Once the baht had gone, attention turned to other currencies. Now the speculators were joined by domestic borrowers of foreign loans. The latter feared the inevitability of devaluation and a potentially massive increase in the domestic cost of servicing their dollar loans and therefore rushed to convert their holdings of the domestic currency into dollars, pounds, etc.

The sheer weight of this money and the underlying predicament of the Tiger economies meant that it was just a matter of time before other currencies were forced to float with the inevitably dramatic fall in value. The most significant of these devaluations in terms of the size of the economy was the collapse of the South Korean won.

The effect of currency devaluations in certain circumstances should be to stimulate exports and reduce imports. The forced devaluation of the pound in 1992 did have the effect of stimulating exports and is an important factor in the limited recovery of the British economy since then. Exports from the Tigers to the US became anything from 20 to 70 percent cheaper as a result of the devaluations. Imports, on the other hand, became 20 to 70 percent dearer. However, the circumstances of these devaluations were quite different from those of Britain in 1992.

Firstly, unless there was an enormous increase in demand for exports from the Tigers the dollar earnings from exports would still fall rather than rise.
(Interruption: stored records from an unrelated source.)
Organism: Gossypium hirsutum
Source: MapMan bin assignment (PLAZA 5.0)

ATL-subclass (156):
Gohir.A01G033066, Gohir.A01G064140, Gohir.A01G079600, Gohir.A01G102500, Gohir.A01G181400, Gohir.A02G003700, Gohir.A02G038300, Gohir.A02G077100, Gohir.A02G174100, Gohir.A03G028400, Gohir.A03G078500, Gohir.A03G080900, Gohir.A04G011132, Gohir.A04G068600, Gohir.A04G114700, Gohir.A05G084600, Gohir.A05G141900, Gohir.A05G183550, Gohir.A05G222900, Gohir.A05G288400, Gohir.A05G388200, Gohir.A05G388300, Gohir.A05G388400, Gohir.A05G388500, Gohir.A05G388650,
Gohir.A05G388700, Gohir.A06G001200, Gohir.A06G001300, Gohir.A06G065500, Gohir.A06G179300, Gohir.A07G004200, Gohir.A07G140300, Gohir.A07G218900, Gohir.A08G033200, Gohir.A08G056200, Gohir.A08G077300, Gohir.A08G087300, Gohir.A08G140601, Gohir.A08G155750, Gohir.A08G211850, Gohir.A08G211900, Gohir.A08G229500, Gohir.A08G235300, Gohir.A09G133300, Gohir.A09G199500, Gohir.A09G226300, Gohir.A09G237500, Gohir.A10G030100, Gohir.A10G048000, Gohir.A10G150400,
Gohir.A10G179700, Gohir.A11G031100, Gohir.A11G031200, Gohir.A11G040900, Gohir.A11G074150, Gohir.A11G092800, Gohir.A11G130100, Gohir.A11G171900, Gohir.A11G204601, Gohir.A11G225204, Gohir.A11G263300, Gohir.A11G315600, Gohir.A12G016100, Gohir.A12G048700, Gohir.A12G049300, Gohir.A12G058800, Gohir.A12G084000, Gohir.A12G099100, Gohir.A12G103600, Gohir.A12G106400, Gohir.A12G207700, Gohir.A12G207900, Gohir.A13G138000, Gohir.A13G158800, Gohir.A13G173400,
Gohir.A13G196433, Gohir.A13G207700, Gohir.A13G235250, Gohir.D01G023496, Gohir.D01G050950, Gohir.D01G051075, Gohir.D01G066801, Gohir.D01G087600, Gohir.D02G044400, Gohir.D02G084400, Gohir.D02G103700, Gohir.D03G005700, Gohir.D03G140200, Gohir.D04G028000, Gohir.D04G028050, Gohir.D04G028101, Gohir.D04G028200, Gohir.D04G028300, Gohir.D04G028400, Gohir.D04G028500, Gohir.D04G028600, Gohir.D04G107100, Gohir.D04G156100, Gohir.D05G087400, Gohir.D05G144200,
Gohir.D05G225600, Gohir.D05G289600, Gohir.D05G369500, Gohir.D06G064100, Gohir.D06G186300, Gohir.D07G008000, Gohir.D07G145500, Gohir.D07G225800, Gohir.D08G043900, Gohir.D08G065600, Gohir.D08G086900, Gohir.D08G096950, Gohir.D08G130650, Gohir.D08G149100, Gohir.D08G161600, Gohir.D08G176350, Gohir.D08G201766, Gohir.D08G228601, Gohir.D08G228700, Gohir.D08G249800, Gohir.D08G255700, Gohir.D09G129500, Gohir.D09G182850, Gohir.D09G227184, Gohir.D09G238400,
Gohir.D10G030700, Gohir.D10G050966, Gohir.D10G115900, Gohir.D10G186400, Gohir.D11G029800, Gohir.D11G029900, Gohir.D11G044200, Gohir.D11G078850, Gohir.D11G097600, Gohir.D11G118700, Gohir.D11G135800, Gohir.D11G178800, Gohir.D11G218350, Gohir.D11G223100, Gohir.D11G273500, Gohir.D11G273600, Gohir.D11G332600, Gohir.D12G016400, Gohir.D12G047500, Gohir.D12G058800, Gohir.D12G081900, Gohir.D12G081902, Gohir.D12G102100, Gohir.D12G110100, Gohir.D12G210100,
Gohir.D12G210400, Gohir.D13G142800, Gohir.D13G163900, Gohir.D13G179100, Gohir.D13G201750, Gohir.D13G212200

BTL-subclass (35):
Gohir.D07G103900, Gohir.A12G133200, Gohir.D04G148600, Gohir.A03G165800, Gohir.A03G044600, Gohir.D13G104900, Gohir.D12G136700, Gohir.A10G221200, Gohir.D02G001500, Gohir.A13G101400, Gohir.D03G146900, Gohir.A07G099700, Gohir.D13G060700, Gohir.D13G019600, Gohir.D03G122600, Gohir.A09G115250, Gohir.D09G111900, Gohir.A13G166400, Gohir.A13G018600, Gohir.A04G109100, Gohir.D11G248320, Gohir.A11G237850, Gohir.A02G001200, Gohir.A05G348700, Gohir.A13G061200,
Gohir.A13G211100, Gohir.A04G083500, Gohir.A09G154200, Gohir.A03G021800, Gohir.D13G215000, Gohir.D04G122200, Gohir.D09G149900, Gohir.D04G063800, Gohir.D10G233400, Gohir.D13G169300

CTL-subclass (51):
Gohir.1Z049347, Gohir.A01G012500, Gohir.A01G059800, Gohir.A03G080912, Gohir.A03G165500, Gohir.A04G120400, Gohir.A05G064400, Gohir.A05G068700, Gohir.A05G204100, Gohir.A05G236950, Gohir.A06G020000, Gohir.A06G046200, Gohir.A06G069000, Gohir.A06G105800, Gohir.A07G001740, Gohir.A07G059400, Gohir.A08G013500, Gohir.A09G050000, Gohir.A09G150900, Gohir.A11G286700, Gohir.A12G023000, Gohir.A12G072500, Gohir.A13G041600, Gohir.A13G147800, Gohir.A13G178200,
Gohir.D01G013700, Gohir.D01G046200, Gohir.D02G090901, Gohir.D02G188700, Gohir.D04G161900, Gohir.D05G067000, Gohir.D05G071700, Gohir.D05G207300, Gohir.D05G207533, Gohir.D05G239050, Gohir.D06G018500, Gohir.D06G046600, Gohir.D06G108000, Gohir.D07G002200, Gohir.D07G054800, Gohir.D07G064200, Gohir.D08G023900, Gohir.D08G034601, Gohir.D09G051200, Gohir.D09G146500, Gohir.D11G306400, Gohir.D12G023700, Gohir.D12G070300, Gohir.D13G040300, Gohir.D13G152400,
Gohir.D13G186300

Subgroup 4 (4):
Gohir.A05G121300, Gohir.D05G122300, Gohir.D07G041300, Gohir.A07G037100

Subgroup 5 (4):
Gohir.A07G041300, Gohir.A12G198700, Gohir.D07G045400, Gohir.D12G201400

Subgroup 6 (8):
Gohir.D11G278200, Gohir.A13G174400, Gohir.A08G117700, Gohir.D08G138700, Gohir.D13G180200, Gohir.A11G268300, Gohir.A13G109800, Gohir.D13G112400

Subgroup 7 (31):
Gohir.D01G140000, Gohir.D12G228200, Gohir.A05G010300, Gohir.A13G131000, Gohir.A11G086100, Gohir.D13G134300, Gohir.D02G139800, Gohir.A01G093500, Gohir.D07G003600, Gohir.A03G115500, Gohir.D09G084000, Gohir.A13G204000, Gohir.D01G078000, Gohir.A10G078800, Gohir.D10G072700, Gohir.D11G021200, Gohir.A08G179200, Gohir.A09G084200, Gohir.A12G225700, Gohir.A07G003200, Gohir.D03G153400, Gohir.D08G197800, Gohir.A03G018201, Gohir.D06G194000, Gohir.D05G309500,
Gohir.D11G090300, Gohir.D13G209300, Gohir.A11G021500, Gohir.A06G187900, Gohir.A05G308800, Gohir.A01G146800

Subgroup 8 (18):
Gohir.A11G090800, Gohir.1Z049441, Gohir.D03G149080, Gohir.D08G153400, Gohir.A11G022900, Gohir.D07G146800, Gohir.D08G043300, Gohir.A07G141300, Gohir.A08G132000, Gohir.D11G022500, Gohir.D08G136400, Gohir.A11G022866, Gohir.A08G115600, Gohir.D11G022465, Gohir.A08G032400, Gohir.D11G095400, Gohir.A12G108101, Gohir.D12G111300

MapMan bin: Protein homeostasis > ubiquitin-proteasome system > ubiquitin-fold protein conjugation > ubiquitin conjugation (ubiquitylation) > ubiquitin-ligase E3 activities > RING-domain E3 ligase activities > RING-H2-class ligase activities
Identifier: 19.2.2.1.4.3.3
Parent terms: is a Protein homeostasis > ubiquitin-proteasome system > ubiquitin-fold protein conjugation > ubiquitin conjugation (ubiquitylation) > ubiquitin-ligase E3 activities > RING-domain E3 ligase activities
Child terms with annotated genes: Protein homeostasis > ubiquitin-proteasome system > ubiquitin-fold protein conjugation > ubiquitin conjugation (ubiquitylation) > ubiquitin-ligase E3 activities > RING-domain E3 ligase activities > RING-H2-class ligase activities > ATL-subclass ligase (156); Protein homeostasis > ubiquitin-proteasome system > ubiquitin-fold protein conjugation > ubiquitin conjugation (ubiquitylation) > ubiquitin-ligase E3 activities > RING-domain E3 ligase activities > RING-H2-class ligase activities > BTL-subclass ligase (35); Protein homeostasis > ubiquitin-proteasome system > ubiquitin-fold protein conjugation > ubiquitin conjugation (ubiquitylation) > ubiquitin-ligase E3 activities > RING-domain E3 ligase activities > RING-H2-class ligase activities > CTL-subclass ligase (51); Protein homeostasis > ubiquitin-proteasome system > ubiquitin-fold protein conjugation > ubiquitin conjugation (ubiquitylation) > ubiquitin-ligase E3 activities > RING-domain E3 ligase activities > RING-H2-class ligase activities > ubiquitin protein ligase (BRIZ) (4); Protein homeostasis > ubiquitin-proteasome system > ubiquitin-fold protein conjugation > ubiquitin conjugation (ubiquitylation) > ubiquitin-ligase E3 activities > RING-domain E3 ligase activities > RING-H2-class ligase activities > ubiquitin protein ligase (RIN) (4); Protein homeostasis > ubiquitin-proteasome system > ubiquitin-fold protein conjugation > ubiquitin conjugation (ubiquitylation) > ubiquitin-ligase E3 activities > RING-domain E3 ligase activities > RING-H2-class ligase activities > ubiquitin protein ligase (RFI2) (8); Protein homeostasis > ubiquitin-proteasome system > ubiquitin-fold protein conjugation > ubiquitin conjugation (ubiquitylation) > ubiquitin-ligase E3 activities > RING-domain E3 ligase activities > RING-H2-class ligase activities > ubiquitin protein ligase (RIE1) (31); Protein homeostasis > ubiquitin-proteasome system > ubiquitin-fold protein conjugation > ubiquitin conjugation (ubiquitylation) > ubiquitin-ligase E3 activities > RING-domain E3 ligase activities > RING-H2-class ligase activities > ubiquitin protein ligase (BRH) (18)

There was no reason to suppose that there was a huge untapped demand in the US for the excess capacity of the Tigers, whilst Europe remained largely trapped in slow growth and the Japanese economy was teetering on the brink of a serious recession, if it was not already in one.

Secondly, rising import prices injected inflationary pressure into the economy and would slow down the economy as it became more expensive and therefore difficult to purchase imports vital for economic production. Moreover, as the prices of imports dramatically rose and foreign loans dried up there was every possibility that companies would be unable to purchase imports vital to keeping production for export going.

Thirdly, to try to make their currencies more attractive to speculators and limit the dramatic slide in the currencies, Tiger central banks were forced to raise interest rates dramatically. This made borrowing much less attractive domestically and diverted economic resources to servicing existing debts. Even worse, it was likely to push even more industrial companies into bankruptcy, producing defaults on loans, further cuts in investment, cutting the spending of workers thrown into unemployment and slowing down the economy even further.

Fourthly, higher interest rates were likely to burst the speculative bubble in property provoking bankruptcies across the property sector and defaults on loans. The scale of this speculative excess in turn threatened to produce dramatic falls in bank lending and even banking bankruptcies. By November 1997, for example, 16 bankrupt banks had been shut down by the Indonesian government and there had been a panic run on the Bank of Central Asia as rumours of the death of its owner spread.

Fifthly, and most importantly, the devaluation threatened defaults on many of the loans to the Tigers and reduced very significantly the willingness of foreign lenders to lend and the willingness and ability of domestic borrowers to borrow. Yet the levels of growth in the last 20 years were sustained only on a flow of foreign lending.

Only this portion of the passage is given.